Talbot vehemently disagreed. Krenz said she would call back in five minutes to continue the discussion. But Talbot never heard back from her again — a fact he remembers bitterly today (Krenz says she had an appointment at the time).
When Talbot arrived at the county attorney’s office, he learned that Krenz had already drawn up a complaint for felony hit-and-run leading to death — a lesser crime with a maximum prison time of three years. Talbot refused to sign it and persuaded Krenz’s supervisor to charge Guido on both counts.
“Let the jury make the decision,” Talbot says. “I was very comfortable with that.”
Anger and tears
By Friday afternoon, the news of Guido’s arrest had leaked out and the Peterson home was flooded with calls from the media and excited friends and relatives. Pat and Tim, though, already had a vacation planned to Canada and were able to escape the commotion. The arrest had been an emotional relief and the Petersons were grateful the investigation was coming to a close. But it was hard to share the excitement of their friends about Guido’s capture. The Petersons wanted justice, but no amount of punishment would relieve their loss.
“People have been good throughout this, but I think there was a little too much like this should make us feel good in a lot of people’s messages to us … that somehow this would be a great comfort to us,” Tim says.
Chris heard the news from a friend before Pat was able to reach him. He had always had hope that the driver would eventually be caught but the news shocked him as he was making plans for that Friday night. Whatever joy to be had from the news was quickly overtaken by emptiness. And rage.
“Who the hell is this guy?” Chris asked himself.
Mark learned about Guido’s arrest earlier that morning. He had to leave work early — his head was nowhere but with Danny and he struggled to keep it there and not on the man who had killed him. He remembers talking to Chris that night on the phone. Chris was upset, crying over Danny’s death and wanting the worst punishment for Guido. It was a struggle for Mark himself to stay positive.
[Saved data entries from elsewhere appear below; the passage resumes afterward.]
Organism: Mus musculus (genes given as human orthologs)
Source: Harmonizome dataset SILAC Phosphoproteomics Signatures of Differentially Phosphorylated Proteins for Drugs
Set type: drug perturbation
Association: protein-drug associations by differential phosphorylation of protein following treatment of cells with drug
Measurement: protein phosphorylation by SILAC

Increased phosphorylation (1087):
AAK1 AARSD1 AATF ABCF1 ABI1 ABI2 ABL2 ABLIM1 ABRAXAS1 ACACA ACIN1 ACLY ADD1 ADD3 ADNP AEBP2 AFDN AGAP1 AGFG1 AHCTF1 AHNAK AKAP10 AKAP13 AKIRIN2 AKT1
AKT1S1 ALAD ALKBH5 ALS2 AMPD2 AMPD3 ANAPC1 ANKRD17 ANP32B AP3B1 APBB2 APLF ARFGAP1 ARFGAP2 ARFGEF1 ARFGEF2 ARFIP1 ARGLU1 ARHGAP1 ARHGAP21 ARHGAP32 ARHGAP35 ARHGAP5 ARHGAP6 ARHGDIA
ARHGEF10L ARHGEF11 ARHGEF28 ARHGEF40 ARHGEF7 ARID4A ARL6IP4 ARMC1 ARMC10 ARPC1B ASAP1 ASAP2 ASPSCR1 ATAD2 ATF2 ATF7 ATG16L1 ATG2B ATRX ATXN2 ATXN2L BAD BAG3 BAIAP2 BAIAP2L1
BAZ2A BCAR1 BCKDHA BCL2L13 BCL9 BCL9L BCLAF1 BCR BET1 BICC1 BIN1 BIRC6 BLTP3B BMI1 BMS1 BNIP2 BOD1L1 BRAF BRCA1 BRD7 BRD8 BRWD1 BSG C10orf88 C11orf58
C1orf52 C2CD5 C8orf33 CACTIN CALM2 CAMK2G CAMSAP1 CAMSAP2 CAP1 CAPZA2 CASC3 CASP3 CASP7 CASP8AP2 CAST CAVIN2 CBL CBX3 CBX4 CBX5 CBX8 CC2D1B CCDC43 CCDC88A CCDC92
CCNK CCNL1 CCNL2 CCNT1 CCT8 CD2AP CD2BP2 CD44 CDC26 CDC37 CDC42EP1 CDC42EP4 CDC42EP5 CDC5L CDCA2 CDCA3 CDK1 CDK12 CDK16 CDK17 CDK18 CDKN2AIP CDV3 CEBPZ CENPV
CEP170 CEP170B CEP55 CEP97 CERT1 CFDP1 CFL1 CFL2 CGN CGNL1 CHAF1B CHAMP1 CHD1 CHD4 CHD8 CHEK1 CHERP CHTF18 CIBAR1 CIC CKAP2 CKAP4 CKAP5 CLASP1 CLIP1
CLSPN CLUH CNOT12 CNOT2 CNPY2 COBLL1 COIL CPD CPEB4 CRIP2 CRK CRTC2 CRTC3 CSNK1E CSTF3 CTDP1 CTIF CTNNA1 CTNNB1 CTNND1 CTR9 CTTN CTTNBP2NL CUX1 CWC27
CXADR CYLD CYSRT1 DAXX DBNL DCAF1 DCP2 DDX20 DDX27 DDX42 DDX46 DDX51 DDX55 DENND4C DENND5B DEPTOR DHX16 DIDO1 DIP2B DKC1 DLGAP4 DLGAP5 DMWD DMXL1 DNAJC2
DNAJC5 DNM1L DNMT1 DNTTIP2 DOCK1 DOCK5 DOCK7 DOP1A DPF2 DPYSL2 DSP DST DSTN DTD1 DTX2 DUSP16 DYNC1LI1 EAF1 EDC4 EEF2 EGFR EHBP1L1 EI24 EIF1 EIF2B5
EIF2S2 EIF3B EIF3C EIF3D EIF3J EIF4A3 EIF4B EIF4EBP1 EIF4ENIF1 EIF4G1 EIF4G3 EIF4H EIF5B EIF6 ELOA EMD EMG1 EML3 EML4 ENSA EPB41 EPB41L1 EPB41L2 EPHA2 EPHB4
EPS15 EPS15L1 EPS8L2 ERBIN ERCC6L ERF ESAM ESF1 ESYT2 ETHE1 ETL4 ETV6 EXOC1 F11R FAM193A FAM76B FAM91A1 FARP1 FAT1 FBL FBXO30 FHIP1B FHIP2A FHOD1 FKBP15
FKBP3 FLNA FLNC FLRT1 FNBP1L FNBP4 FOSL2 FOXK1 FRA10AC1 FRMD4B FTSJ3 FXR1 FXR2 G3BP1 GAB1 GAPVD1 GATAD2B GBF1 GCFC2 GFPT2 GIGYF1 GIGYF2 GINS2 GIT1 GMEB2
GMIP GNL3 GOLGA3 GOLGA5 GOLGB1 GORASP2 GPHN GPN1 GPRC5C GPSM2 GRAMD2B GRB7 GRK2 GTF2F1 GTF3C4 GTSE1 H1-2 HAUS6 HCFC1 HCK HDAC4 HDAC6 HDGF HDGFL2 HDLBP
HEATR3 HELLS HIRIP3 HJURP HLA-A HMGA1 HMGN1 HMGXB4 HNRNPA1 HNRNPA2B1 HNRNPA3 HNRNPAB HNRNPC HNRNPH1 HNRNPK HNRNPLL HNRNPU HNRNPUL2 HP1BP3 HS1BP3 HSF1 HSP90AA1 HSP90AB1 HSPA4 HSPB8
HTATSF1 IBTK IFI35 IFITM2 IFITM3 IFT54 IKBKB INCENP ING4 INPP5E INTS12 INTS13 INTS6 IQSEC1 IRF2BP1 IRF2BP2 IRF2BPL IRF3 IRS1 IRS2 ITGB4 ITPKB ITPR3 ITPRID2 IVNS1ABP
IWS1 JADE3 JAG1 JPT1 JPT2 JUN KANK1 KANK2 KANSL1 KAT7 KDM1A KDM3B KIF20A KIF20B KIF21A KIF23 KIF2C KIF3A KIF4A KIF5B KIFAP3 KLC1 KLC2 KLC3 KLF16
KLHL6 KMT2A KNOP1 KPNA3 KRT18 KRT20 KRT8 KSR1 LARP1 LARP4 LARP7 LASP1 LATS1 LBR LEMD2 LEMD3 LEO1 LIG3 LIMD1 LIMK2 LIPE LLPH LMBRD2 LMNA LMNB1
LMO7 LNPK LPP LRP1 LRRC41 LRRC8A LRRFIP1 LRRFIP2 LSM14B LSR LTBP4 LTV1 LUC7L LUC7L2 LUZP1 LYSMD3 MACIR MAP1S MAP2K4 MAP3K2 MAP3K20 MAP3K3 MAP4 MAP4K4 MAP7D1
MAPK1 MAPK10 MAPK14 MAPK3 MAPRE2 MARCKS MARF1 MARK2 MARK3 MARS1 MAST2 MAST4 MATR3 MAVS MBD3 MBD5 MCM2 MCM3 MCM4 MCM6 MCRIP2 MCRS1 MDC1 MDN1 MED1
MED14 MED15 MED24 MELK MEPCE METAP2 METTL1 MFAP1 MFF MIA2 MIA3 MIDEAS MINDY1 MINK1 MKI67 MLF2 MLLT6 MOB1B MORC3 MPHOSPH10 MRE11 MRTFA MRTFB MTDH MTF1
MTFR1L MTMR3 MTSS1 MTUS1 MTUS2 MUS81 MXRA8 MYBBP1A MYC MYG1 MYH10 MYH9 MYO18A MYO1E MYO9B N4BP2L2 NAB2 NASP NAV1 NBN NCAPD2 NCAPH NCBP1 NCOA3 NCOA5
NCOR1 NCOR2 NDRG3 NECAP2 NEDD4 NEDD4L NEK9 NELFA NELFE NEO1 NF1 NFATC2IP NFIC NFKB1 NFRKB NFX1 NHERF1 NHSL1 NHSL3 NIFK NIPBL NMD3 NMNAT1 NMT1 NMT2
NOC2L NOL10 NOL4L NOLC1 NOM1 NOP2 NOP56 NOPCHAP1 NPAT NPM1 NPM3 NSD2 NSFL1C NSUN2 NUCB1 NUCKS1 NUCLEOLIN NUDC NUFIP1 NUFIP2 NUMA1 NUP133 NUP153 NUP188 NUP205
NUP214 NUP35 NUP50 NUP93 NUP98 NUSAP1 NVL OPTN OSBP OSBPL11 OTUD4 OTUD7B PA2G4 PABIR1 PABPN1 PAK2 PALLD PAN3 PAPOLA PARD3 PARD6B PAWR PAXBP1 PBX2 PCBP1
PCBP2 PCIF1 PCM1 PCNP PDAP1 PDCD4 PDCL3 PDIA6 PDLIM7 PDS5B PDXDC1 PDZD8 PEA15 PEAK1 PELP1 PEX1 PEX14 PEX19 PFAS PFKFB3 PHACTR4 PHAX PHC3 PHF14 PHLDB1
PHLDB2 PICK1 PID1 PIGB PIKFYVE PIP4P2 PITPNB PJA1 PJA2 PKN2 PKP4 PLCB3 PLCG1 PLCH1 PLEC PLEKHA1 PLEKHA5 PLEKHA6 PLEKHA7 PLEKHG2 PLEKHG3 PLEKHM1 PLXNB3 PML PNISR
PNN POLA1 POLA2 POLR1F POLR2A PPFIA1 PPFIBP1 PPHLN1 PPIL4 PPIP5K2 PPP1R10 PPP1R12A PPP1R12C PPP1R13L PPP1R18 PPP2R5D PPP4R2 PPP4R3A PPP6R3 PRKAA1 PRKAB1 PRKAB2 PRKD2 PRKD3 PRKRA
PRP4K PRPF3 PRPF38A PRPF40A PRR12 PRRC2A PRRC2B PRRC2C PRUNE2 PSD4 PSIP1 PSMD11 PSRC1 PTMA PTPN1 PTPN12 PTPN21 PTPRJ PUM1 PUM2 PURB PUS10 PXN PYM1 R3HDM2
RAB11FIP1 RAB11FIP5 RAB3GAP1 RAB3IP RAB7A RAB9A RABEP1 RABEPK RACGAP1 RAD18 RAD51AP1 RAI14 RALGAPA2 RALY RANBP2 RANBP3 RANBP9 RANGAP1 RAVER1 RB1CC1 RBBP6 RBL1 RBM10 RBM14 RBM15
RBM17 RBM25 RBM3 RBM33 RBM39 RBM6 RBM7 RBM8A RBMX REEP3 RELCH REPS1 RFC1 RFX1 RFX7 RHBDF2 RICTOR RIF1 RIN1 RIN2 RIPK1 RNASEH2A RNF168 RNF20 RNF8
RNMT ROCK2 RPL13 RPL24 RPL30 RPL37 RPL6 RPL7 RPLP2 RPRD1B RPRD2 RPS10 RPS17 RPS2 RPS20 RPS3 RPS6KA1 RPS6KA3 RPS6KA4 RPTOR RRAD RRP1 RRP9 RSF1 RSL1D1
RSRC2 RTKN RTN4 SACK1H SAFB2 SALL1 SAMD4B SAP30BP SAV1 SBNO1 SCAF4 SCRIB SDC2 SEC22B SERBP1 SET SETD2 SF3A1 SF3B1 SF3B2 SFR1 SFSWAP SGSM3 SGTA SH2B1
SH3BP4 SH3GL1 SH3KBP1 SH3PXD2B SHC1 SHROOM3 SHTN1 SIK2 SIK3 SIN3A SIPA1L1 SKA3 SLAIN2 SLC16A1 SLC16A10 SLC1A5 SLC20A2 SLC26A2 SLC33A1 SLC35H1 SLC38A2 SLC4A1AP SLC4A4 SLC4A7 SLC7A7
SLIRP SLK SLMAP SLTM SLX9 SMAP2 SMARCA4 SMARCAD1 SMARCC1 SMARCC2 SMCR8 SMG6 SMG9 SMN1 SMTN SNAP23 SNIP1 SNRNP200 SNTB1 SNTB2 SNX16 SNX17 SNX2 SNX5 SNX7
SORBS2 SOS1 SPAG9 SPATA13 SPATS2 SPECC1L SPEN SPIRE2 SPRED1 SPRY4 SPTAN1 SPTBN1 SQSTM1 SRA1 SRGAP2 SRM SRPK2 SRRM1 SRRM2 SRRT SRSF10 SRSF11 SRSF2 SSB SSBP3
SSH3 STAMBPL1 STIM1 STK11IP STK24 STK3 STK4 STMN1 STON1 STRIP1 STRN STRN3 STRN4 STXBP5 SUB1 SUGP1 SUN1 SUPT5H SUPT6H SVIL SYNE2 SYNPO SYNRG TAB2 TAB3
TAF3 TAF7 TAGLN2 TAMALIN TAOK1 TASOR TBC1D1 TBC1D25 TBC1D4 TBX3 TCEAL5 TCF20 TCF4 TCIRG1 TCOF1 TDP1 TFAP4 TFE3 TFEB TFIP11 THRAP3 THUMPD1 THUMPD3 TICRR TJAP1
TJP1 TJP2 TLE6 TLK1 TLK2 TMCC2 TMEM106B TMEM115 TMEM230 TMEM245 TMEM63B TMOD3 TMPO TMSB10 TNS1 TNS2 TNS3 TOM1 TOP1 TOP2A TOR1AIP1 TOX4 TP53BP1 TP53BP2 TPD52L2
TPR TPX2 TRA2A TRA2B TRAF7 TRAM1 TRAPPC14 TRAPPC8 TRIM2 TRIM24 TRIM28 TRIO TRIOBP TRIP10 TRIP11 TRIP12 TRIP6 TRMT1 TRRAP TSC2 TSC22D2 TSC22D4 TSLIG2 TSR3 TTC7A
TTI1 TTLL12 TUBA1B TUT4 TUT7 TXLNA U2AF2 UACA UBA1 UBA2 UBA52 UBAP1 UBAP2 UBAP2L UBE2J1 UBE2O UBR4 UBR5 UBXN7 UFL1 UGDH ULK1 URI1 USP10 USP15
USP39 USP48 UTP15 UTP18 VAMP8 VAPB VCF1 VCL VIM VPS26B VTI1B WASF2 WBP11 WDCP WDHD1 WDR20 WDR43 WDR55 WDR62 WDR70 WDR75 WIPF2 WIZ WNK1 XPO4
XRCC6 YAP1 YBX1 YBX3 YTHDC2 YTHDF1 YWHAE YY1 ZC3H11A ZC3H13 ZC3H14 ZC3H8 ZC3HAV1 ZC3HC1 ZCCHC8 ZDHHC5 ZFC3H1 ZFHX3 ZFP36L1 ZFR ZMYM2 ZMYM4 ZMYND8 ZNF106 ZNF462
ZNF503 ZNF569 ZNF598 ZNF687 ZNF7 ZNRF2 ZRANB2 ZUP1 ZW10 ZWINT ZYX ZZZ3

Decreased phosphorylation (95):
ELF1, ARRB1, PCGF6, USP4, SPIDR, REXO1, DDX1, DUSP7, LVRN, IFT38, PSMD4, CHD2, UBE2T, UCK2, ZNF608, NOL9, MIER3, ACTC1, MTA3, RFTN1, ARFIP2, PSMF1, YWHAZ, RASA3, VPS51,
BNIP3, MTHFD1, ZZEF1, LYSMD2, MRPL23, SUFU, SORD, SRP14, CNPY4, NT5C3A, NECTIN1, SOD1, RAPGEF3, CHFR, PTPRG, BCLAF3, SPHK2, HYPK, ZRANB3, CDK4, SPRY1, CNOT3, IFIH1, ETV3, ARHGAP45,
INO80C, BACC1, TRAPPC10, POLDIP3, C19orf47, APRT, LRP4, MAGI3, ZCCHC9, PTPRC, FEZ2, MLX, APOBR, MCRIP1, HNF1B, IGHMBP2, SDC1, NOAZFP, FBXW8, DGKQ, SCAND3, QARS, NR2C2AP, NME2, TMEM176B,
MDH1, API5, LGR5, TXNL1, TULP3, ERRFI1, POF1B, EIF2AK3, GOLM1, EPN3, PWWP2B, RNF187, SLC23A2, SLC9A6, FAF1, CES5A, SH3BP1, ZNF281, AFTPH, SIK1

Gene set: 10min_PPase_inhibitors vs ctrl_Hepa1-6 (Mouse) [18846507]
Study: PMID:18846507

“I didn’t have anything except … anger,” Chris says. “That’s pretty much the best word I could think of toward him.”
About this series
This series was inspired by a Minneapolis Star-Tribune July 12 article headlined, “Who struck down Danny Peterson? A detective won’t let go,” about a Minnesota police department and its almost obsessive search for the driver who killed Danny.
The Daily learned from the Star-Tribune and the South Lake Minnetonka Police Department in February that the driver had been arrested and sentenced. This prompted the Daily to find out the complete story behind what happened to Danny.
The events surrounding his life and death is derived from the accounts of 10 of the major people involved, including Danny’s family and the detectives working his case. The Daily also visited the Peterson home and the spot where Danny’s accident took place.
Articles from Minnesota newspapers, the transcript of the sentencing hearing, the text of Danny’s eulogy and victim impact statements to the judge were also sources for this story.